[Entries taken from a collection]

Organism: Homo sapiens
Source: Enrichr library LINCS L1000 Chem Pert
Set type: genes differentially expressed after treatment with a drug or compound
Resource: https://clue.io/

Up-regulated or higher (12):
- ATF1 (activating transcription factor 1)
- NPM3 (nucleophosmin/nucleoplasmin 3)
- EDEM2 (ER degradation enhancing alpha-mannosidase like protein 2)
- IQCH (IQ motif containing H)
- NPM1 (nucleophosmin 1)
- ITGB5 (integrin subunit beta 5)
- HNRNPH3 (heterogeneous nuclear ribonucleoprotein H3)
- DCAF11 (DDB1 and CUL4 associated factor 11)
- NRG1 (neuregulin 1)
- NOTCH2 (notch receptor 2)
- ETF1 (eukaryotic translation termination factor 1)
- NOS2 (nitric oxide synthase 2)

Down-regulated or lower (13):
- HACD3 (3-hydroxyacyl-CoA dehydratase 3)
- CDK10 (cyclin dependent kinase 10)
- PHGDH (phosphoglycerate dehydrogenase)
- GPRASP3 (G protein-coupled receptor associated sorting protein family member 3)
- PSMG1 (proteasome assembly chaperone 1)
- FTSJ1 (FtsJ RNA 2'-O-methyltransferase 1)
- CD58 (CD58 molecule)
- SLC5A6 (solute carrier family 5 member 6)
- MEIS3P1 (Meis homeobox 3 pseudogene 1)
- ECEL1 (endothelin converting enzyme like 1)
- DENR (density regulated re-initiation and release factor)
- CAPN6 (calpain 6)
- MTMR7 (myotubularin related protein 7)

Gene set: CPC002 PC3 24H-sto-609 acetate-10.0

= WORK TO BE COMPLETED =
Your answer must be the line holding "- CAPN6 (calpain 6)" plus every later line to the end of the records, copied exactly.

= RESPONSE AREA =
- CAPN6 (calpain 6)
- MTMR7 (myotubularin related protein 7)

Gene set: CPC002 PC3 24H-sto-609 acetate-10.0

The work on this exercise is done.